The NASA Goddard Space Flight Center and the U.S. Geological Survey (USGS) have issued a request for information (RIF) for the Landsat Next project. Landsat Next will offer sensors for land observations with high-spectral and high-resolution imagery of the Earth’s surface. The RIF comes with a wide array of requirements for deployment, usage potential, and technologies.
These improved Earth images are to be used for agricultural monitoring, ecological monitoring, urban studies, water resources management, and related applications. Landsat Next will also be required to enable new applications such as monitoring surface water quality, cryospheric (frozen water) science, geology, agricultural crop water consumption, and improved estimation of surface temperatures.

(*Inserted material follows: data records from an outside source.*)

- 2 S + Protein N6-(octanoyl)lysine + S-Adenosyl-L-methionine <=> Protein N6-(lipoyl)lysine + L-Methionine + H+ + 5'-Deoxyadenosine in the cytosol. Protein N6 Octanoyl Lysine Sulfur Sulfurtransferase, encoded by pra:PALO_07365.
- 14 Farnesylfarnesylgeraniol + 37 1-4-Dihydroxy-2-naphthoate <=> 47 2dmmq7 + 27 CO2 + 14 PPi + 135 H+ in the cytosol. R05617_c, encoded by pra:PALO_01260.
- Vitamin K + NADH + H+ <=> Reduced Vitamin K + NAD in the cytosol. NADH:(quinone-acceptor) oxidoreductase (EC 1.6.5.2), encoded by fki:FK004_05220 or dat:HRM2_16600.
- 0.005 Mn2+ + 0.005 Na+ + 0.005 Ca2+ + 0.005 K+ + 0.005 BIOT + 0.005 PAN + 0.005 Pyridoxol + 0.005 Folate + 0.005 Nicotinamide + 0.005 ABEE + 0.005 Riboflavin + 0.005 Thiamin + 0.005 Co2+ + 0.005 Mg + 0.005 Fe2+ + 0.005 Cl- + 0.005 Acetyl-CoA + 0.0005 CoA + 0.0005 FAD + 0.005 NAD + 0.005 NADH + 0.005 NADP + 0.005 NADPH + 0.005 ATP + 0.005 ADP + 0.5 Phosphate + 0.005 PPi + 0.005 GTP + 0.005 GDP => Cofactor Pool in the cytosol. Cofactor Pool, no gene assigned.
- 1,2-Diacyl-sn-glycerol ditetradecanoyl + UDP-glucose <=> UDP + Monoglucosyl-1,2 dimyristoylglycerol in the cytosol. myristoyl-UDP-glucosyltransferase (monoglucosyl), no gene assigned.
- Monoglucosyl-1,2 dimyristoylglycerol + UDP-glucose <=> Diglucosyl-1,2 dimyristoylglycerol + UDP in the cytosol. myristoyl-UDP-glucosyltransferase (diglucosyl), no gene assigned.
- 0.005 Phosphatidylglycerophosphate ditetradecanoyl + 0.005 Phosphatidylglycerophosphate dihexadecanoyl + 0.005 Phosphatidylglycerol dioctadecanoyl + 0.005 Diglucosyl-1,2 dipalmitoylglycerol + 0.005 Monoglucosyl-1,2 dipalmitoylglycerol + 0.005 Diglucosyl-1,2 dimyristoylglycerol + 0.005 Monoglucosyl-1,2 dimyristoylglycerol => Lipid in the cytosol. Lipid composition, no gene assigned.
- dATP + 0.5 dCTP + TTP + 0.5 dGTP + 4 ATP + H2O => DNA replication + 4 ADP + 4 Phosphate + PPi in the cytosol. DNA replication, no gene assigned.
- H2O [extracellular] + ATP [cytosol] + 2 K+ [extracellular] + 3 Na+ [extracellular] <=> ADP [cytosol] + Phosphate [cytosol] + H+ [cytosol] + 2 K+ [cytosol] + 3 Na+ [cytosol]. Sodium Pump (EC 3.6.3.9, 7.2.2.l), no gene assigned.
- CDP-1,2-ditetradecanoylglycerol + H2O <=> CMP + H+ + 1,2-ditetradecanoyl-sn-glycerol 3-phosphate in the cytosol. CDP-Diacylglycerol pyrophostatase (n-C14:0) (EC 3.6.1.26), no gene assigned.
- 1,2-ditetradecanoyl-sn-glycerol 3-phosphate + H2O <=> Myristic acid + 2-tetradecanoyl-sn-glycerol 3-phosphate + H+ in the cytosol. Phospholipase A1 (phosphatidate, n-C14:0) (periplasm) (EC 3.1.1.32), no gene assigned.
One subsystem of Blautia hydrogenotrophica DSM 10507 (cgj-tang/MAMBO_MCMC_run), a genome-scale metabolic model of Blautia hydrogenotrophica DSM 10507: 4 reactions.
The model file names no subsystems; reactions are grouped by the subsystem or pathway that their identifiers have in BiGG, VMH, KEGG or MetaCyc.

1. Formate Dehydrogenase(Ferredoxin dependent)
   carbon dioxide + Reduced ferredoxin <=> Oxidized ferredoxin + Formate + proton  (cytosol)

2. Ferredoxin NADPH linked hydrogenase
   Reduced ferredoxin + proton + Nicotinamide adenine dinucleotide phosphate - reduced <=> Oxidized ferredoxin + 2 Hydrogen + Nicotinamide adenine dinucleotide phosphate  (cytosol)

3. Ferredoxin NADH linked hydrogenase
   Reduced ferredoxin + proton + Nicotinamide adenine dinucleotide - reduced <=> Oxidized ferredoxin + 2 Hydrogen + Nicotinamide adenine dinucleotide  (cytosol)

4. 5,10-methylenetetrahydrofolate reductase (Ferredoxin) Electron bifurcating, EC 1.5.7.1
   Oxidized ferredoxin + 3 proton + 5,10-Methylenetetrahydrofolate + 2 Nicotinamide adenine dinucleotide - reduced <=> 5-Methyltetrahydrofolate + Reduced ferredoxin + 2 Nicotinamide adenine dinucleotide  (cytosol)

Subsystem: Wood-Ljungdahl Pathway
- Dhdascb c [extracellular space] ⇌ Dhdascb c [cytoplasm]. dehydroascorbate transport (uniport), no gene assigned.
- H2O [cytoplasm] + ATP [cytoplasm] + Estriolglc c [cytoplasm] → ADP [cytoplasm] + Phosphate [cytoplasm] + H+ [cytoplasm] + Estriolglc c [extracellular space]. glucuronidated compound transport, no gene assigned.
- Fe2+ [extracellular space] → Fe2+ [cytoplasm]. Iron  II  transport, no gene assigned.
- D-Fructose [extracellular space] ⇌ D-Fructose [cytoplasm]. D-fructose transport in via uniport, no gene assigned.
- D-Fructose [extracellular space] + Sodium [extracellular space] ⇌ D-Fructose [cytoplasm] + Sodium [cytoplasm]. D-fructose transport via sodium cotransport, no gene assigned.
- D-Galactose [extracellular space] ⇌ D-Galactose [cytoplasm]. galactose transport (uniport), no gene assigned.
- D-Galactose [extracellular space] + Sodium [extracellular space] ⇌ D-Galactose [cytoplasm] + Sodium [cytoplasm]. galactose transport via sodium symport, no gene assigned.
- D-Glucosamine [extracellular space] ⇌ D-Glucosamine [cytoplasm]. glucosamine transport (uniport), no gene assigned.
- D-glucose [extracellular space] + Sodium [extracellular space] ⇌ D-glucose [cytoplasm] + Sodium [cytoplasm]. glucose transport via sodium symport, no gene assigned.
- Guanosine [extracellular space] ⇌ Guanosine [cytoplasm]. guanosine facilated transport in cytosol, no gene assigned.
- L-Histidine [extracellular space] + Sodium [extracellular space] → L-histidine [cytoplasm] + Sodium [cytoplasm]. L-histidine transport in via sodium symport, no gene assigned.
- H+ [cytoplasm] + L-Histidine [extracellular space] + 2 Sodium [extracellular space] ⇌ H+ [extracellular space] + L-histidine [cytoplasm] + 2 Sodium [cytoplasm]. Histidine transport (Na, H coupled), no gene assigned.
- L-Isoleucine [extracellular space] + Sodium [extracellular space] → L-Isoleucine [cytoplasm] + Sodium [cytoplasm]. L-isoleucine transport in via sodium symport, no gene assigned.
- L-Isoleucine [extracellular space] ⇌ L-Isoleucine [cytoplasm]. L-isoleucine transport via diffusion (extracellular to cytosol), no gene assigned.
- H+ [extracellular space] + Myo-Inositol [extracellular space] ⇌ H+ [cytoplasm] + Myo-Inositol [cytoplasm]. inositol transport in via proton symport, no gene assigned.
- Myo-Inositol [extracellular space] + Sodium [extracellular space] ⇌ Myo-Inositol [cytoplasm] + Sodium [cytoplasm]. inositol transport via sodium symport, no gene assigned.
- Myo-Inositol [extracellular space] + 2 Sodium [extracellular space] ⇌ Myo-Inositol [cytoplasm] + 2 Sodium [cytoplasm]. inositol transport via sodium symport, no gene assigned.
- Inosine [extracellular space] ⇌ Inosine [cytoplasm]. Inosine transport (diffusion), no gene assigned.
- H+ [extracellular space] + L-Lactate [extracellular space] ⇌ H+ [cytoplasm] + L-Lactate [cytoplasm]. L-lactate reversible transport via proton symport, no gene assigned.
- Maltose [extracellular space] ⇌ Maltose [cytoplasm]. maltose transport (uniport), no gene assigned.
- D-Mannose [extracellular space] ⇌ D-Mannose [cytoplasm]. mannose transport (uniport), no gene assigned.
- D-Mannose [extracellular space] + Sodium [extracellular space] ⇌ D-Mannose [cytoplasm] + Sodium [cytoplasm]. D-mannose transport via sodium cotransport, no gene assigned.
- L-Methionine [extracellular space] + Sodium [extracellular space] → L-Methionine [cytoplasm] + Sodium [cytoplasm]. L-methionine transport in via sodium symport, no gene assigned.
- L-Methionine [extracellular space] ⇌ L-Methionine [cytoplasm]. L-methionine transport via diffusion (extracellular to cytosol), no gene assigned.
- Sodium [extracellular space] ⇌ Sodium [cytoplasm]. sodium transport (uniport), no gene assigned.
- H+ [extracellular space] + Sodium [cytoplasm] ⇌ H+ [cytoplasm] + Sodium [extracellular space]. sodium proton antiporter (H:NA is 1:1), no gene assigned.
- Protoheme [extracellular space] → Protoheme [cytoplasm]. heme transport, no gene assigned.
- L-Phenylalanine [extracellular space] + Sodium [extracellular space] → L-Phenylalanine [cytoplasm] + Sodium [cytoplasm]. L-phenylalanine transport in via sodium symport, no gene assigned.
- L-Phenylalanine [extracellular space] ⇌ L-Phenylalanine [cytoplasm]. L-phenylalanine transport via diffusion (extracellular to cytosol), no gene assigned.
- Phosphate [extracellular space] + 1.5 Sodium [extracellular space] ⇌ Phosphate [cytoplasm] + 1.5 Sodium [cytoplasm]. phosphate transport in/out via Na+ symporter, no gene assigned.
- H+ [extracellular space] + L-Proline [extracellular space] ⇌ H+ [cytoplasm] + L-Proline [cytoplasm]. L-proline reversible transport via proton symport, no gene assigned.
- L-Proline [extracellular space] + Sodium [extracellular space] → L-Proline [cytoplasm] + Sodium [cytoplasm]. Na+/Proline-L symporter, no gene assigned.
- Sulfate [extracellular space] + 2 Sodium [extracellular space] ⇌ Sulfate [cytoplasm] + 2 Sodium [cytoplasm]. sulfate transport via sodium symport, no gene assigned.
- Sulfate [extracellular space] + 3 Sodium [extracellular space] ⇌ Sulfate [cytoplasm] + 3 Sodium [cytoplasm]. sulfate transport via sodium symport (3:1), no gene assigned.
- Sphs1p c [cytoplasm] ⇌ Sphs1p c [extracellular space]. sphingosine-1-phosphate transport, no gene assigned.
- Succinate [extracellular space] + 2 Sodium [extracellular space] ⇌ Succinate [cytoplasm] + 2 Sodium [cytoplasm]. succinate transport via sodium symport, no gene assigned.
- Thymidine [extracellular space] → Thymidine [cytoplasm]. thymd transport, no gene assigned.
- L-Tryptophan [extracellular space] ⇌ L-tryptophan [cytoplasm]. L-tryptophan transport, no gene assigned.
- L-Tryptophan [extracellular space] + Sodium [extracellular space] → L-tryptophan [cytoplasm] + Sodium [cytoplasm]. L-tryptophan transport in via sodium symport, no gene assigned.
- H2O [cytoplasm] + ATP [cytoplasm] + Tststeroneglc c [cytoplasm] → ADP [cytoplasm] + Phosphate [cytoplasm] + H+ [cytoplasm] + Tststeroneglc c [extracellular space]. glucuronidated compound transport, no gene assigned.
- L-Tyrosine [extracellular space] ⇌ L-Tyrosine [cytoplasm]. L-tyrosine transport, no gene assigned.
- L-Tyrosine [extracellular space] + Sodium [extracellular space] → L-Tyrosine [cytoplasm] + Sodium [cytoplasm]. L-tyrosine transport in via sodium symport, no gene assigned.
- Uridine [extracellular space] ⇌ Uridine [cytoplasm]. uridine facilated transport in cytosol, no gene assigned.
- L-Valine [extracellular space] + Sodium [extracellular space] → L-Valine [cytoplasm] + Sodium [cytoplasm]. L-valine transport in via sodium symport, no gene assigned.
- L-Valine [extracellular space] ⇌ L-Valine [cytoplasm]. L-valine transport via diffusion (extracellular to cytosol), no gene assigned.
One subsystem of Path2Models BMID000000140270, a genome-scale metabolic model of Erwinia pyrifoliae (strain Ep1/96): 17 reactions and 14 genes.
The model assigns no subsystems; reactions are grouped by the KEGG pathway of their KEGG reaction. Arrows are two-way because the pipeline did not curate directions.

- H(+) + H2O + 4-Imidazolone-5-propanoate <=> H(+) + N-formimidoyl-L-glutamate(1-) in the intracellular. 4-imidazolone-5-propanoate amidohydrolase (EC 3.5.2.7), encoded by EpC_23520.
- H2O + N-formimidoyl-L-glutamate(1-) <=> N-formyl-L-glutamate(2-) + NH4(+) in the intracellular. N-Formimino-L-glutamate iminohydrolase (EC 3.5.3.13), encoded by EpC_23530.
- NH4(+) + trans-urocanate <=> L-histidine zwitterion in the intracellular. L-histidine ammonia-lyase (urocanate-forming) (EC 4.3.1.3), encoded by EpC_23560.
- H2O + L-histidinal + NAD(+) <=> 2 H(+) + NADH(2-) + L-histidine zwitterion in the intracellular. L-histidinal:NAD+ oxidoreductase (EC 1.1.1.23), encoded by EpC_14190.
- 2 H(+) + NADH(2-) + imidazole-4-acetate <=> imidazole-4-acetaldehyde + H2O + NAD(+) in the intracellular. Imidazole acetaldehyde:NAD+ oxidoreductase (EC 1.2.1.3), encoded by EpC_15180.
- H(+) + NADH(2-) + L-histidinal <=> L-histidinol(1+) + NAD(+) in the intracellular. L-Histidinol:NAD+ oxidoreductase (EC 1.1.1.23), encoded by EpC_14190.
- L-histidinol(1+) + phosphate <=> L-histidinol phosphate(1-) + H2O in the intracellular. L-Histidinol-phosphate phosphohydrolase (EC 3.1.3.15), encoded by EpC_14170.
- 3-(imidazol-4-yl)-2-oxopropyl phosphate(2-) + L-glutamate <=> L-histidinol phosphate(1-) + 2-oxoglutarate in the intracellular. 5-Amino-2-oxopentanoate:2-oxoglutarate aminotransferase (EC 2.6.1.9), encoded by EpC_14180.
- H2O + N-formimidoyl-L-glutamate(1-) <=> formamide + L-glutamate in the intracellular. N-Formimino-L-glutamate formiminohydrolase (EC 3.5.3.8), encoded by EpC_23510.
- H(+) + D-erythro-1-(imidazol-4-yl)glycerol 3-phosphate(2-) + 5-amino-1-(5-phospho-D-ribosyl)imidazole-4-carboxamide(2-) + L-glutamate <=> 5-[(5-phospho-1-deoxy-D-ribulos-1-ylimino)methylamino]-1-(5-phospho-D-ribosyl)imidazole-4-carboxamide + L-glutamine zwitterion in the intracellular. R04558 (EC 2.4.2.-, 4.1.3.-), encoded by EpC_14140 or EpC_14160.
- 1-(5-phospho-D-ribosyl)-5-[(5-phospho-D-ribosylamino)methylideneamino]imidazole-4-carboxamide(4-) <=> 5-[(5-phospho-1-deoxy-D-ribulos-1-ylimino)methylamino]-1-(5-phospho-D-ribosyl)imidazole-4-carboxamide in the intracellular. N-(5'-Phospho-D-ribosylformimino)-5-amino-1- (5''-phospho-D-ribosyl)-4-imidazolecarboxamide ketol-isomerase (EC 5.3.1.16), encoded by EpC_14150.
- L-glutamate + 5-formimidoyltetrahydrofolate(2-) <=> N-formimidoyl-L-glutamate(1-) + (6S)-5,6,7,8-tetrahydrofolate in the intracellular. 5-Formiminotetrahydrofolate:L-glutamate N-formiminotransferase (EC 2.1.2.5, 4.3.1.4), encoded by EpC_23510.
- H(+) + 4-Imidazolone-5-propanoate <=> H(+) + H2O + trans-urocanate in the intracellular. 4,5-Dihydro-4-oxo-5-imidazolepropanoate hydro-lyase (EC 4.2.1.49), encoded by EpC_23570.
- ATP + 5-phosphoribosyl diphosphate <=> diphosphate(3-) + 1-(5-phospho-D-ribosyl)-ATP in the intracellular. 1-(5-phospho-D-ribosyl)-ATP:diphosphate phospho-alpha-D-ribosyl-transferase (EC 2.4.2.17), encoded by EpC_14200.
- H(+) + diphosphate(3-) + 1-(5-phosphoribosyl)-5'-AMP <=> 1-(5-phospho-D-ribosyl)-ATP + H2O in the intracellular. Phosphoribosyl-ATP pyrophosphohydrolase (EC 3.6.1.31), encoded by EpC_14130.
- 3-(imidazol-4-yl)-2-oxopropyl phosphate(2-) + H2O <=> D-erythro-1-(imidazol-4-yl)glycerol 3-phosphate(2-) in the intracellular. D-erythro-1-(Imidazol-4-yl)glycerol 3-phosphate hydro-lyase (EC 4.2.1.19), encoded by EpC_14170.
- 1-(5-phospho-D-ribosyl)-5-[(5-phospho-D-ribosylamino)methylideneamino]imidazole-4-carboxamide(4-) <=> 1-(5-phosphoribosyl)-5'-AMP + H2O in the intracellular. 1-(5-phospho-D-ribosyl)-AMP 1,6-hydrolase (EC 3.5.4.19), encoded by EpC_14130.

Genes: EpC_23530, EpC_23510, EpC_23520, EpC_23570, EpC_23560, EpC_15180, EpC_14200, EpC_14190, EpC_14170, EpC_14180, EpC_14150, EpC_14130, EpC_14140, EpC_14160

Subsystem: Histidine metabolism
One subsystem of blankName (saracardoso/Metabolic_Models), a genome-scale metabolic model of Homo sapiens: 4034 reactions and 586 genes (part 6 of 21).

- methionine [cytosol] + Na+ [extracellular] + tryptophan [extracellular] -> methionine [extracellular] + Na+ [cytosol] + tryptophan [cytosol]. MAR05666, encoded by SLC7A6 or SLC7A5. PMID 14770309, 14770310.
- methionine [extracellular] + Na+ [extracellular] + phenylalanine [cytosol] -> methionine [cytosol] + Na+ [cytosol] + phenylalanine [extracellular]. MAR05652, encoded by SLC7A6 or SLC7A5. PMID 14770309, 14770310.
- methionine [cytosol] + Na+ [extracellular] + phenylalanine [extracellular] -> methionine [extracellular] + Na+ [cytosol] + phenylalanine [cytosol]. MAR05681, encoded by SLC7A6. PMID 14770309, 14770310.
- methionine [extracellular] + Na+ [extracellular] + tyrosine [cytosol] -> methionine [cytosol] + Na+ [cytosol] + tyrosine [extracellular]. MAR05653, encoded by SLC7A6 or SLC7A5. PMID 14770309, 14770310.
- methionine [cytosol] + Na+ [extracellular] + tyrosine [extracellular] -> methionine [extracellular] + Na+ [cytosol] + tyrosine [cytosol]. MAR05696, encoded by SLC7A6. PMID 14770309, 14770310.
- leucine [cytosol] + methionine [extracellular] + Na+ [extracellular] -> leucine [extracellular] + methionine [cytosol] + Na+ [cytosol]. MAR05655, encoded by SLC7A6 or SLC7A5. PMID 14770309, 14770310.
- leucine [extracellular] + Na+ [extracellular] + serine [cytosol] -> leucine [cytosol] + Na+ [cytosol] + serine [extracellular]. MAR05725, encoded by SLC7A6. PMID 14770309, 14770310.
- leucine [cytosol] + phenylalanine [extracellular] -> leucine [extracellular] + phenylalanine [cytosol]. MAR05535, encoded by SLC7A5 or ABCA1. PMID 14770309, 14770310. Closed in the default model.
- leucine [extracellular] + methionine [cytosol] + Na+ [extracellular] -> leucine [cytosol] + methionine [extracellular] + Na+ [cytosol]. MAR05726, encoded by SLC7A6. PMID 14770309, 14770310.
- leucine [cytosol] + Na+ [extracellular] + serine [extracellular] -> leucine [extracellular] + Na+ [cytosol] + serine [cytosol]. MAR05640, encoded by SLC7A6 or SLC7A5. PMID 14770309, 14770310.
- leucine [extracellular] + Na+ [extracellular] + tryptophan [cytosol] -> leucine [cytosol] + Na+ [cytosol] + tryptophan [extracellular]. MAR05727, encoded by SLC7A6. PMID 14770309, 14770310.
- leucine [cytosol] + Na+ [extracellular] + tryptophan [extracellular] -> leucine [extracellular] + Na+ [cytosol] + tryptophan [cytosol]. MAR05670, encoded by SLC7A6 or SLC7A5. PMID 14770309, 14770310.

It is also expected to offer users more frequent satellite coverage – at least once every eight days – by merging its data with those of other spacecraft.
It may use just one spacecraft, but a constellation of three to five satellites with relatively narrow fields of view would improve system resiliency, enable use of on-orbit spares, increase revisit frequency, save costs of Earth-observation sensors, and enable quick technology infusion.
New technologies would include a new generation of focal planes and free-form optics to help acquire more spectral bands with relatively small instruments.
The existing Landsat Multi-mission Operations Center at NASA Goddard Space Flight Center in Greenbelt, Md. may continue to be used, or NASA may pursue a commercial service-based mission operations center.
“The revolution in space is underway and we’ll want to capitalize on that as much as we possibly can,” said USGS Director, Jim Reilly. “The critical piece for NASA and USGS is looking at how we combine all that information and how we calibrate and validate it.”